The goals of these efforts within the oncology community are highly legitimate. However, there are challenges to effective implementation of such programs that may develop because the decision to include a particular item may not have been optimally considered or because there may be an insufficient understanding of the reasons for the presumed overutilization or inappropriate use of a given strategy being reviewed.

At the onset, let’s establish that there are a number of items in the ASCO quality initiatives that require no further discussion, and their inclusion is both self evident and unquestionably appropriate.

For example, it is difficult to argue against avoiding the delivery of chemotherapy within the last 2 weeks of a cancer patient’s life.
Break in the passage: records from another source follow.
A549_ATCC_Zielinski_2017_core (PhysiCelldFBA/dfba_sbml_models): Fatty acid elongation
Organism: Homo sapiens
4 reactions and 2 genes.
The model file names no subsystems; reactions are grouped by the subsystem or pathway that their identifiers have in BiGG, VMH, KEGG or MetaCyc.

1. palmitoyl-CoA desaturase (n-C16:0CoA -> n-C16:1CoA)
   H+ + NADH + O2 + Palmitoyl-CoA (n-C16:0CoA) => 2 H2O + Hexadecenoyl-CoA (n-C16:1CoA) + NAD+  (cytosol)
   Genes: SCD

2. fatty-acyl-CoA synthase (n-C18:0CoA), EC 2.3.1.86
   3 H+ + Malonyl-CoA + 2 NADPH + Palmitoyl-CoA (n-C16:0CoA) => CO2 + CoA + H2O + 2 NADP+ + Stearoyl-CoA (n-C18:0CoA)  (cytosol)
   Genes: FASN

3. stearoyl-CoA desaturase (n-C18:0CoA -> n-C18:1CoA)
   H+ + NADH + O2 + Stearoyl-CoA (n-C18:0CoA) => 2 H2O + NAD+ + Octadecenoyl-CoA (n-C18:1CoA)  (cytosol)
   Genes: SCD

4. b-ketoacyl synthetase (palmitate, n-C16:0), EC 2.3.1.41, 2.3.1.85
   Acetyl-CoA + 20 H+ + 7 Malonyl-CoA + 14 NADPH => 7 CO2 + 8 CoA + 6 H2O + Hexadecanoate (n-C16:0) + 14 NADP+  (cytosol)
   Genes: FASN

Genes: SCD, FASN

Of course, there will unfortunately always be individual patients who experience a rare fatal complication of therapy or a sudden serious event related to the presence of the malignancy itself that results in a rapid downhill course.
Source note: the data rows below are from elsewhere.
Unified Creole Potato Metabolic Model (oquinterol/GEMs-Phureja-Creole): oleate biosynthesis I (plants)
Organism: an organism or community that the file does not name
5 reactions and 59 genes.
The model file names no subsystems; reactions are grouped by the subsystem or pathway that their identifiers have in BiGG, VMH, KEGG or MetaCyc.

reaction | equation | compartment | EC | gene rule | PMID
rxn12282_r0: acyl coa transferase (c18:1(c9)) | ATP + CoA + Oleate <=> PPi + AMP + H+ + cis-octadec-9-enoyl-coa | r0 | 6.2.1.3 | g116406.t1 or g117224.t1 or g118368.t1 or g120520.t1 or g121339.t1 or g121341.t1 or g138557.t1 or g158378.t1 or g158379.t1 or AAE15 [g159770.t1] or LACS9 [g177399.t1] or g202757.t1 or g204200.t1 or g21156.t1 or LACS7 [g23057.t1] or LACS2 [g24242.t1] | -
rxn12282_x0: acyl coa transferase (c18:1(c9)) | ATP + CoA + Oleate <=> PPi + AMP + H+ + cis-octadec-9-enoyl-coa | compartment x0 | 6.2.1.3 | g116406.t1 or g117224.t1 or g118368.t1 or g120520.t1 or g121339.t1 or g121341.t1 or g138557.t1 or g158378.t1 or g158379.t1 or AAE15 [g159770.t1] or LACS9 [g177399.t1] or g202757.t1 or g204200.t1 or g21156.t1 or LACS7 [g23057.t1] or LACS2 [g24242.t1] | -
rxn24508_d0: RXN-7903 | 2 O2 + 2 Stearoyl-[acyl-carrier protein] + 2 Reduced-ferredoxins + 21 H+ <=> 4 H2O + 2 O-(S-(9Z)-octadecenoylpantetheine-4'-phosphoryl)-L-serine residue + 2 Oxidized-ferredoxins | d0 | 1.14.19.2 | ACPD [g175382.t1] or g175389.t1 or g175392.t1 or ACPD [g176182.t1] or g176185.t1 or g2285.t1 or g2286.t1 or g2288.t1 or g2294.t1 or g2295.t1 or g3413.t1 or g3415.t1 or g3417.t1 or g3418.t1 or g42177.t1 or g97425.t1 or SSI2 [g97975.t1] or g98268.t1 or g98269.t1 or g98270.t1 or g98281.t1 or g98283.t1 or g98288.t1 or g98295.t1 or g98301.t1 or g98302.t1 or g98304.t1 or g98306.t1 or g98310.t1 or g98314.t1 or g98316.t1 or g99484.t1 or g99485.t1 or g99490.t1 or g99492.t1 or g99499.t1 or g99502.t1 or g99509.t1 or g99510.t1 | -
rxn17803_d0: Acyl-[acyl-carrier protein] hydrolase | H2O + H+ + O-(S-(9Z)-octadecenoylpantetheine-4'-phosphoryl)-L-serine residue <=> Oleate + ACP | d0 | 3.1.2.14 | g102016.t1 or FATB [g202617.t1] or FATB [g204034.t1] or g44812.t1 or g69672.t1 or g70141.t1 | -
rxn12282_d0: acyl coa transferase (c18:1(c9)) | ATP + CoA + Oleate <=> PPi + AMP + H+ + cis-octadec-9-enoyl-coa | d0 | 6.2.1.3 | g116406.t1 or g117224.t1 or g118368.t1 or g120520.t1 or g121339.t1 or g121341.t1 or g138557.t1 or g158378.t1 or g158379.t1 or AAE15 [g159770.t1] or LACS9 [g177399.t1] or g202757.t1 or g204200.t1 or g21156.t1 or LACS7 [g23057.t1] or LACS2 [g24242.t1] | -

Genes: g116406.t1, g117224.t1, g118368.t1, g120520.t1, g121339.t1, g121341.t1, g138557.t1, g158378.t1, g158379.t1, AAE15, LACS9, g202757.t1, g204200.t1, g21156.t1, LACS7, LACS2, g102016.t1, FATB, g44812.t1, g69672.t1, g70141.t1, ACPD, g175389.t1, g175392.t1, g176185.t1, g2285.t1, g2286.t1, g2288.t1, g2294.t1, g2295.t1, g3413.t1, g3415.t1, g3417.t1, g3418.t1, g42177.t1, g97425.t1, SSI2, g98268.t1, g98269.t1, g98270.t1, g98281.t1, g98283.t1, g98288.t1, g98295.t1, g98301.t1, g98302.t1, g98304.t1, g98306.t1, g98310.t1, g98314.t1, g98316.t1, g99484.t1, g99485.t1, g99490.t1, g99492.t1, g99499.t1, g99502.t1, g99509.t1, g99510.t1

Further, there will be patients treated aggressively for curable malignancies (eg, acute leukemia) who experience an expected serious toxicity such as severe neutropenia that tragically translates into a short-term fatal outcome like infection-associated septic shock. But, in general, oncologists should be able to define a patient population with overwhelmingly progressive disease or such a poor performance status where a 2-week or shorter survival is realistically the most likely outcome.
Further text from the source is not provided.